━━━ RECORDS PROVIDED ━━━

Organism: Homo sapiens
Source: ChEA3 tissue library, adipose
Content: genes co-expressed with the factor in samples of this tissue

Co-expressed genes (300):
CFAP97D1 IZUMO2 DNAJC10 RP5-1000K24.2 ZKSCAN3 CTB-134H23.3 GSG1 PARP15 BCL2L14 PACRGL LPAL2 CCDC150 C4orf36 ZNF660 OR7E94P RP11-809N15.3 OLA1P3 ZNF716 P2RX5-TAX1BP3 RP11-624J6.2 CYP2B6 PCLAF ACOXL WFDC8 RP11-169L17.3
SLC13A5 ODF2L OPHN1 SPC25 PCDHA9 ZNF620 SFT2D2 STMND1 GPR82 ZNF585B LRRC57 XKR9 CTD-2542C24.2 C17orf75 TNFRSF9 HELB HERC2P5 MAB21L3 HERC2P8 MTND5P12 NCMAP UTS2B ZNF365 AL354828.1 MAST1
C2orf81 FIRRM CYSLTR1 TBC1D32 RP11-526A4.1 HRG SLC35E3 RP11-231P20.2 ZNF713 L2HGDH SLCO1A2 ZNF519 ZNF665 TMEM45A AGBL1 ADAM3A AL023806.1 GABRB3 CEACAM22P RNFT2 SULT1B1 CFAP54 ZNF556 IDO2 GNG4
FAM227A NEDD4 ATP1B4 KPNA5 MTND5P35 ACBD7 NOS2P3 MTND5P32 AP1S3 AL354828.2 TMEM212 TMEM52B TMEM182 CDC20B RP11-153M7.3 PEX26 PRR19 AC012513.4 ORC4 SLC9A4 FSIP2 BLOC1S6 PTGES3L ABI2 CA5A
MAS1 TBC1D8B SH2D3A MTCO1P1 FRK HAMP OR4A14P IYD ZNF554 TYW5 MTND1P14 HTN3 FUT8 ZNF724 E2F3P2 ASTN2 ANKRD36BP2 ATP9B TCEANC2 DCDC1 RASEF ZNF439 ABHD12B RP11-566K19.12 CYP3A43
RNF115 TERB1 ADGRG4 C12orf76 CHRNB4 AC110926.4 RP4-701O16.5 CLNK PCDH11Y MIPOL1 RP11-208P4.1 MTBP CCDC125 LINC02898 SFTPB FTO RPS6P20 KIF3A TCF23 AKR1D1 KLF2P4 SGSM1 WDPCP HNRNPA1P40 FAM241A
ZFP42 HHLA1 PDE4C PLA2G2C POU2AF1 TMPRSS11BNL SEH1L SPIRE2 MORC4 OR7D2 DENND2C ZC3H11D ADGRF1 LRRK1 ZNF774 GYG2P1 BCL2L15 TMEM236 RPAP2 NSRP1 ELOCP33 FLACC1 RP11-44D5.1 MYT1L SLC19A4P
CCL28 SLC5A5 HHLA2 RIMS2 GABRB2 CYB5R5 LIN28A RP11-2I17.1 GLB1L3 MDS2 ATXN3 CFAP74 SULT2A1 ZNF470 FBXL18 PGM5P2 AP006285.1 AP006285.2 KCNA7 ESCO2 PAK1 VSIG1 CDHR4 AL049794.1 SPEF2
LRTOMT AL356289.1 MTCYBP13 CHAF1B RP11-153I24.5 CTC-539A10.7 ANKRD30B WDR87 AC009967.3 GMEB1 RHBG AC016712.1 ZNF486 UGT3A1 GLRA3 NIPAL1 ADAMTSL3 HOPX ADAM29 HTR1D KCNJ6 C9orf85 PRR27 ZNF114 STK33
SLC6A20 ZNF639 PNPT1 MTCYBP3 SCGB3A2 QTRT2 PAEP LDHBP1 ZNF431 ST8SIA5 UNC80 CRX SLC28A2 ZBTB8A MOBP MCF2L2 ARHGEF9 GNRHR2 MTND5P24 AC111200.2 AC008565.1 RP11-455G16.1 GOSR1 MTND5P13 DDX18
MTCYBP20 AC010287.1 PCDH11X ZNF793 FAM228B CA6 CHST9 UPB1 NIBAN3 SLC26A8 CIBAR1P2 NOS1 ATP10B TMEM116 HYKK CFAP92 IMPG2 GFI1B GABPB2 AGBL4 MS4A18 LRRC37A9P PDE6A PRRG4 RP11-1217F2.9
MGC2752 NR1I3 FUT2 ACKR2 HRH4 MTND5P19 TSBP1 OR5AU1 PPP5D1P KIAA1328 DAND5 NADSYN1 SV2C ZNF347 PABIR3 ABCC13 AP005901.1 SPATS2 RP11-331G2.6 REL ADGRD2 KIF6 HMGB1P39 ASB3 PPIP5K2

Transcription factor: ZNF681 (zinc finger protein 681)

━━━

TASK BRIEF => Whenever the word "tissue" occurs in a line of the listing above, return that line.

TASK ANSWER =>
Source: ChEA3 tissue library, adipose
Content: genes co-expressed with the factor in samples of this tissue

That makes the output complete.